377
Analysis of National Mosaic and Multi-sensor Quantitative Precipitation Estimates during warm season rainfall events in Oklahoma

- Indicates paper has been withdrawn from meeting
- Indicates an Award Winner
Wednesday, 26 January 2011
Analysis of National Mosaic and Multi-sensor Quantitative Precipitation Estimates during warm season rainfall events in Oklahoma
Washington State Convention Center
Anthony L. Brown, CIMMS/Univ. of Oklahoma, Norman, OK; and S. Van Cooten, K. Howard, K. M. Willingham, J. Zhang, and C. Langston

Poster PDF (1.3 MB)

Accurate estimates of areal rainfall are critical for water management. Inaccuracies in quantitative precipitation estimates (QPE) can lead to inaccurate stream flow simulations, which provide erroneous information to forecasters responsible for flood and flash flood warning products. The National Mosaic and Multi-sensor QPE (NMQ), developed by the National Severe Storms Laboratory, is a tool used to increase the accuracy of rainfall estimates. The NMQ integrates raw radar, rain gauge, and RUC model data to produce gridded precipitation estimates.

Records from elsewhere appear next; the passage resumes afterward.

LOC104111200, LOC104087898, LOC104120702, LOC104107317, LOC104117428, LOC104114804, LOC104089565, LOC104099760, LOC104100497, LOC104105368, LOC104098619, LOC104107306, LOC104093544, LOC104099541, LOC104102864, LOC104087349, LOC104105748, LOC104100354, LOC104099094, LOC104094164, LOC104096907, LOC104089090, LOC104093819, LOC104115763, LOC104117420,
LOC104091987, LOC104101978, LOC104086212, TRNAQ-UUG, LOC104110407, LOC104100471, LOC104107854, LOC104106418, LOC104096781, LOC104097142, LOC104085866, LOC104116938, LOC104120467, LOC104107785, LOC104104309, LOC104096525, LOC104116864, LOC104108066, LOC104105238, LOC104113543, LOC104106786, LOC104111922, LOC104098432, LOC104116693, LOC104110304,
LOC104102204, LOC104091927, LOC104086937, LOC104111093, LOC104089759, LOC104120481, LOC104104028, LOC104114305, LOC104091721, LOC104086028, LOC104110760, LOC104097963, LOC104117913, LOC104117578, LOC104114145, LOC104085959, LOC104119146, LOC104088710, LOC104110729, LOC104107686, LOC104104018, LOC104109435, LOC104098219, LOC104089381, LOC104102758,
LOC104112593, LOC104106973, LOC104089030, LOC104104332, LOC104110316, LOC104118853, LOC104115602, LOC104111789, psaC, LOC104116049, LOC104084958, LOC104091356, LOC104089123, LOC104105505, LOC104108974, LOC104119687, LOC104092566, LOC104117140, LOC104107528, LOC104117820, LOC104100042, LOC104102845, LOC104101112, LOC104092203, LOC104087681,
LOC104088188, LOC104085953, LOC104095683, LOC104100895, LOC104119006, LOC104091245, LOC104101047, LOC104103720, LOC104118247, LOC104121514, LOC104110268, LOC104097665, LOC104087778, LOC104102507, LOC104116142, LOC104107704, LOC104111400, LOC104099444, LOC104117768, LOC104108951, LOC104094047, LOC104096897, LOC104092734, LOC104101381, LOC104094368,
LOC104109276, LOC104110957, LOC104101153, LOC104117467, LOC104087923, LOC104089610, LOC104119505, LOC104111908, LOC104106201, LOC104101909, LOC104102412, LOC104100280, LOC104113839, LOC104085749, LOC104119627, LOC104109283, LOC104117032, LOC104102187, LOC104107028, LOC104115638, LOC104109388, LOC104106706, LOC104111512, LOC104117279, LOC104100526,
LOC104107716, LOC104087090, LOC104090893, LOC104084819, LOC104107681, LOC104091440, LOC104108914, LOC104106314, LOC104086268, LOC104105439, LOC104105480, LOC104089940, LOC104096392, LOC104108868, LOC104108688, LOC104085742, LOC104094075, LOC104095748, LOC104093022, LOC104100005, LOC104109079, LOC104102447, LOC104105917, LOC104108217, LOC104099438,
LOC104114524, LOC104116872, LOC104098663, LOC104097861, LOC104091486, LOC104112876, LOC104103119, LOC104102787, LOC104085574, LOC104095561, LOC104111481, LOC104094309, LOC104094923, LOC104102569, LOC104119234, LOC104103776, LOC104103140, LOC104090633, LOC104101514, LOC104092494, LOC104093167, LOC104086615, LOC104120285, LOC104101205, LOC104111303,
LOC104118417, LOC104099079, LOC104115796, LOC104109058, LOC104116919, LOC104097260, LOC104114007, LOC104087479, LOC104114925, LOC104089141, LOC104100625, LOC104121370, LOC104118798, LOC104090308, LOC104097741, LOC104099377, LOC104107173, LOC104106571, LOC104088182, LOC104095433, LOC104110647, LOC104086047, LOC104098435, LOC104107925, LOC104086349,
LOC104086465, LOC104085581, LOC104098644, LOC104089117, LOC104086700, LOC104102824, LOC104117620, LOC104121500, LOC104120848, LOC104091425, LOC104117164, LOC104102957, LOC104121559, LOC104119721, LOC104099839, LOC104120565, LOC104092137, LOC104092417, LOC104115876, LOC104100336, LOC104116994, LOC104105818, LOC104101643, LOC104104976, LOC104104647,
LOC104111624, LOC104089658, LOC104092356, LOC104086387, LOC104093435, LOC104091146, LOC104119353, LOC104117776, LOC104096675, LOC104116749, LOC104107772, LOC104111607, LOC104089789, LOC104106900, LOC104103027, LOC104096545, LOC104095848, LOC104101819, LOC104084791, LOC104098444, LOC104104917, LOC104100772, LOC104089270, LOC104118115, LOC104099059,
LOC104115911, LOC104111372, TRNAV-AAC, LOC104113552, LOC104093949, LOC104121581, LOC104095359, LOC104093568, LOC104086843, LOC104102340, LOC104085648, LOC104104278, LOC104113936, LOC104109305, LOC104096552, LOC104115988, LOC104109984, LOC104108815, LOC104108479, LOC104088715, LOC104103189, LOC104104204, LOC104092526, LOC104097010, LOC104120390,
LOC104120948, LOC104099622, LOC104116579, LOC104088303, psbC, LOC104119327, LOC104097697, LOC104114743, LOC104098730, LOC104108892, LOC104085311, LOC104103426, LOC104113790, LOC104109775, LOC104098961, LOC104096577, LOC104098913, LOC104101145, LOC104098632, LOC104117583, LOC104119977, LOC104090983, LOC104093309, LOC104097053, LOC104091826,
LOC104106605, LOC104107142, LOC104104424, LOC104115810, LOC104090931, LOC104112817, TRNAG-CCC, LOC104111798, LOC104093751, LOC104099716, LOC104094273, LOC104086277, LOC104094241, LOC104112706, LOC104121104, LOC104084776, LOC104103281, LOC104088633, LOC104102371, LOC104106969, LOC104119069, LOC104121244, LOC104110312, LOC104105240, LOC104110310,
LOC104099202, LOC104091393, LOC104091249, LOC104119416, LOC104092462, LOC104106497, LOC104086392, LOC104110940, LOC104107656, LOC104103905, LOC104092699, LOC104114620, LOC104116042, LOC104111887, LOC104094730, LOC104116519, LOC104117092, LOC104107877, LOC104088900, LOC104102863, LOC104114535, LOC104117483, LOC104089185, LOC104086824, LOC104096729,
LOC104121239, LOC104106288, LOC104107323, LOC104115255, LOC104119372, LOC104104356, LOC104090525, LOC104092953, LOC104095940, LOC104101185, LOC104086287, LOC104102137, LOC104121422, LOC104091676, LOC104120419, LOC104087155, LOC104104621, LOC104106574, LOC104107268, LOC104120186, LOC104089426, LOC104105515, LOC104103095, LOC104114802, LOC104089563,
LOC104088410, LOC104117949, LOC104099894, LOC104112259, LOC104100365, LOC104096219, LOC104094308, LOC104109737, LOC104091877, LOC104085518, LOC104101510, LOC104114645, LOC104110392, LOC104115555, LOC104085994, LOC104119043, LOC104101255, LOC104087406, LOC104113306, LOC104107922, LOC104118105, LOC104118404, LOC104113997, LOC104100472, LOC104107547,
LOC104093997, LOC104084820, LOC104100801, LOC104088539, LOC104103671, LOC104096460, LOC104106913, LOC104114898, LOC104121161, LOC104089296, LOC104087398, LOC104087467, LOC104106312, LOC104116648, LOC104087065, LOC104098086, LOC104090527, LOC104088007, LOC104086589, LOC104106056, LOC104091855, LOC104085129, LOC104108149, LOC104111084, LOC104086540,
LOC104114572, LOC104105859, LOC104102886, LOC104111132, LOC104109624, LOC104100457, LOC104097034, LOC104099183, LOC104095518, LOC104110411, LOC104109194, LOC104110379, LOC104085045, LOC104107237, LOC104087258, LOC104103322, LOC104097190, LOC104100867, LOC104090348, LOC104093727, LOC104110319, LOC104111278, LOC104120288, LOC104105623, LOC104092394,
LOC104121103, LOC104118753, LOC104104211, LOC104106849, LOC104121091, LOC104097638, LOC104104014, LOC104095471, LOC104099976, LOC104108882, LOC104095140, LOC104092154, LOC104112447, LOC104110489, LOC104089225, LOC104096516, LOC104110364, LOC104105362, LOC104091573, LOC104116794, LOC104084542, LOC104090630, LOC104103176, LOC104117119, LOC104103063,
LOC104115407, LOC104118401, LOC104116086, LOC104118258, LOC104115549, LOC104120631, LOC104099402, LOC104087343, LOC104110919, LOC104097812, LOC104121475, LOC104088788, LOC104102085, LOC104090904, LOC104104819, LOC104118256, LOC104101464, LOC104109910, LOC104094547, LOC104108145, LOC104085691, LOC104099906, LOC104102956, LOC104106850, LOC104103430,
LOC104111925, LOC104120214, LOC104088789, LOC104085481, LOC104087336, LOC104103499, LOC104107824, LOC104106985, LOC104100348, LOC104109650, LOC104092292, LOC104085320, LOC104110575, LOC104089504, LOC104093207, LOC104084788, LOC104121296, LOC104089939, LOC104118746, LOC104099943, LOC104118923, LOC104103064, LOC104106560, LOC104120469, LOC104097381,
LOC104097068, LOC104087294, LOC104119783, LOC104114468, LOC104115225, LOC104105830, LOC104091811, LOC104111991, LOC104106647, LOC104095473, LOC104103844, LOC104108523, LOC104116636, LOC104091506, LOC104119518, LOC104103826, LOC104107928, LOC104114406, LOC104109030, LOC104112137, LOC104101697, LOC104107679, LOC104107238, TRNAE-CUC, LOC104101552,
LOC104113887, LOC104096117, LOC104089291, LOC104114816, LOC104110755, LOC104086182, LOC104120369, LOC104094417, LOC104113303, LOC104092072, LOC104117627, LOC104091164, LOC104091189, LOC104105829, LOC104095880, LOC104120633, LOC104094788, LOC104108618, LOC104096849, LOC104109515, LOC104115113, LOC104096122, LOC104103222, LOC104108351, LOC104109561,
LOC104103233, LOC104102477, LOC104119284, NitoCp105, LOC104107536, LOC104120997, LOC104103418, LOC104096908, LOC104114774, LOC104113580, LOC104119142, LOC104090047, LOC104099818, LOC104086748, LOC104111430, LOC104106592, LOC104121603, LOC104102626, LOC104097449, LOC104110464, LOC104114961, LOC104091231, LOC104086744, LOC104086915, LOC104086983,
LOC104085963, LOC104084643, LOC104086373, LOC104087043, LOC104090880, LOC104116134, LOC104089654, LOC104112539, LOC104085990, LOC104097870, LOC104119514, LOC104098983, LOC104101473, LOC104108835, LOC104120644, LOC104093033, LOC104095444, LOC104117950, LOC104103273, LOC104108899, LOC104109122, LOC104086679, LOC104121522, LOC104087340, LOC104116993,
LOC104089708, LOC104111457, LOC104091875, LOC104120815, LOC104109128, LOC104086930, LOC104112176, LOC104087671, LOC104113851, LOC104100730, LOC104120300, LOC104112155, LOC104100418, LOC104115839, LOC104099108, LOC104088758, LOC104086274, LOC104121030, LOC104109802, LOC104108802, LOC104111094, LOC104109469, LOC104107326, LOC104107602, LOC104116316,
LOC104093418, LOC104099035, LOC104119255, LOC104105726, LOC104115970, LOC104115514, LOC104120101, LOC104107192, LOC104119061, LOC104088198, LOC104107636, LOC104103215, LOC104102121, LOC104105263, LOC104120621, LOC104119364, LOC104102868, LOC104110448, LOC104108199, LOC104092395, LOC104107701, LOC104112099, LOC104097564, LOC104106491, LOC104092865,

May is Oklahoma's climatological rainiest month and presents interesting challenges for water resource monitoring and management. Thus, heavy rainfall events in Oklahoma during May are examined using vertical profiles of reflectivity (VPR) created through the NMQ system, in conjunction with upper-air, RUC model, and surface rain gauge data. Particular attention is paid to the environmental conditions necessary to produce excessive rainfall rates estimated by the NMQ.